Lucas Rabêlo 31/08/2022
O extravasamento da arte (e do amor)
Tecida em menos de 100 páginas, esta novela sublima o óbvio que permeia qualquer ser humano, a sufocante sentimentalização ao ver-nos afetados de amor – Gustav von Aschenbach sente a manifestação irrefreada sob a estonteante paisagem mediterrânea, sofre pela beleza idealizada num lugar que também materializa a rara beleza. Tema caro ao artista, ele próprio um, a sua discursiva custa refletir sobre as predisposições do mundo; para Thomas Mann, racionalmente são incutidos paralelos geracionais, estéticos, literários, históricos. Eis um estudo societário acrônico.
Vivendo em Munique, laureado em excelência por seu trabalho literário e em meia idade, o escritor Aschenbach permite-se, em inquietude, desapegar-se do cotidiano, sendo tão metódico, e partir para além da Alemanha. Propenso a permanecer na Europa, em desdenho externo personificado no típico cidadão do velho continente, aporta em Veneza, cidade italiana que corriqueiramente o recebe em estações intercaladas. Logo, sua identidade se esvai ao confrontar Tadzio, um jovem polonês hospedado no mesmo hotel, que perturbará sua confiança e o reduzirá à metáfora da decadência.

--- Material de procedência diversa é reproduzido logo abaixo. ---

Tetrahydrofolate biosynthesis in Pandoraea sputorum

Class: Cofactor biosynthesis. Proteins placed by automatic annotation (unreviewed entries).

Sub-pathway: 7,8-dihydrofolate from 2-amino-4-hydroxy-6-hydroxymethyl-7,8-dihydropteridine diphosphate and 4-aminobenzoate
Step 1 of 2: dihydropteroate synthase (EC 2.5.1.15). Genes: folP (SAMEA4530655_01446, A0A239SD88)
  (7,8-dihydropterin-6-yl)methyl diphosphate + 4-aminobenzoate = 7,8-dihydropteroate + diphosphate [RHEA:19949]
Step 2 of 2: tetrahydrofolate synthase (EC 6.3.2.17); dihydrofolate synthase (EC 6.3.2.12). Genes: folC (SAMEA4530655_02953, A0A239SKD1)
  (6S)-5,6,7,8-tetrahydrofolyl-(gamma-L-Glu)(n) + L-glutamate + ATP = (6S)-5,6,7,8-tetrahydrofolyl-(gamma-L-Glu)(n+1) + ADP + phosphate + H(+) [RHEA:10580]
  7,8-dihydropteroate + L-glutamate + ATP = 7,8-dihydrofolate + ADP + phosphate + H(+) [RHEA:23584]
  10-formyltetrahydrofolyl-(gamma-L-Glu)(n) + L-glutamate + ATP = 10-formyltetrahydrofolyl-(gamma-L-Glu)(n+1) + ADP + phosphate + H(+) [RHEA:51904]
  (6R)-5,10-methylenetetrahydrofolyl-(gamma-L-Glu)(n) + L-glutamate + ATP = (6R)-5,10-methylenetetrahydrofolyl-(gamma-L-Glu)(n+1) + ADP + phosphate + H(+) [RHEA:51912]

Sub-pathway: 5,6,7,8-tetrahydrofolate from 7,8-dihydrofolate
Step 1 of 1: dihydrofolate reductase (EC 1.5.1.3). Genes: dhfrIII (SAMEA4530655_03125, A0A239SL42)
  (6S)-5,6,7,8-tetrahydrofolate + NADP(+) = 7,8-dihydrofolate + NADPH + H(+) [RHEA:15009]

Not placed at a step:
Other members. Genes: folK (SAMEA4530655_04065, A0A239STI6)
Tetrahydrofolate biosynthesis in Lactobacillus iners DSM 13335

Class: Cofactor biosynthesis. Proteins placed by automatic annotation (unreviewed entries).

Sub-pathway: 2-amino-4-hydroxy-6-hydroxymethyl-7,8-dihydropteridine diphosphate from 7,8-dihydroneopterin triphosphate
Step 3 of 4: dihydroneopterin aldolase (EC 4.1.2.25). Genes: folB (HMPREF0520_1053, C8PD83)
  7,8-dihydroneopterin = 6-hydroxymethyl-7,8-dihydropterin + glycolaldehyde [RHEA:10540]
Step 4 of 4: 2-amino-4-hydroxy-6-hydroxymethyldihydropteridine diphosphokinase (EC 2.7.6.3). Genes: folK (HMPREF0520_1054, C8PD84)
  6-hydroxymethyl-7,8-dihydropterin + ATP = (7,8-dihydropterin-6-yl)methyl diphosphate + AMP + H(+) [RHEA:11412]

Sub-pathway: 7,8-dihydrofolate from 2-amino-4-hydroxy-6-hydroxymethyl-7,8-dihydropteridine diphosphate and 4-aminobenzoate
Step 1 of 2: dihydropteroate synthase (EC 2.5.1.15). Genes: folP (HMPREF0520_1058, C8PD88)
  (7,8-dihydropterin-6-yl)methyl diphosphate + 4-aminobenzoate = 7,8-dihydropteroate + diphosphate [RHEA:19949]

Not placed at a step:
Other members. Genes: folA (HMPREF0520_0218, C8PAU8)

Ele restitui no garoto a exaltação do belo ao compará-lo em vestígios das personificações gregas, do inalcançável e insuperável. Sua paixão platônica lhe sugere denominá-lo um Goethe moderno, fadado também à tragédia. Proveniente disto, sua decadência se instala no instante recaído os olhos no rapaz; sua tragicidade será deflorada por aspectos filosóficos interpostos por Mann em diversos parágrafos que se constituem em diversas leituras, apresentadas diante das muitas interpretações presumidas. O suposto contexto queer é outra das alegorias ajeitadas para intuir ao leitor uma tentativa canônica de não restrição temática, tanto o afeto de Aschenbach pode direcionar ao romântico quanto ao que a compleição física de Tadzio repercute no deslumbrado.
Enquanto um homem de juízo austero, genioso e intelectualizado, também resvala em si aspectos exprimidos do espírito machista, para ele, o homem detém a completa referência superior às fragilidades humanas, diferente das mulheres: porém, é ele quem, no fim, de opulência profissional, suprime ao desatino dos desejos íntimos. Não só, de se defrontar diante da síntese oposta que se veem a juventude e a velhice, o fútil e o imprescindível, o clássico e o moderno. Mann, representante contemporâneo, discorre as mazelas interiorizadas e extirpadas pela grande roda sistêmica social, a burguesia que se apropria da incoerência postural decaída e se restringe dela, numa subalternidade ao que é fresco, na supervalorização do novo – mesmo este limitado.
Por fim, seria inegável Mann não consumar seu talento de modo intencional num dos modelos artísticos mais expositivos, a literatura. Se na conclusão extinguir o personagem é a solução para seu protagonista em sofrimento, ainda sua morte será eternizada (morte que atinge o aforisma simbólico do título, não apenas físico, mas de sua apreensão infundada). A memória de Aschenbach, na extravagância do amor e do seu legado perante a discutida fixação pessoal e mental, eterniza-se na arte. Morre no enredo, relega sua jornada fatídica pelo impossível para sempre.
"Mesmo sob o prisma pessoal, a arte é uma vida elevada. Ela traz uma felicidade mais profunda e um desgaste mais acelerado. Grava no rosto de seu servidor os traços de aventuras imaginárias e espirituais, e com o tempo, mesmo no caso de uma vida exterior de uma placidez monástica, provoca uma perversão, um refinamento, um cansaço e uma excitação dos nervos, que mesmo uma vida cheia de paixões e prazeres desvairados dificilmente poderia produzir." Página 19.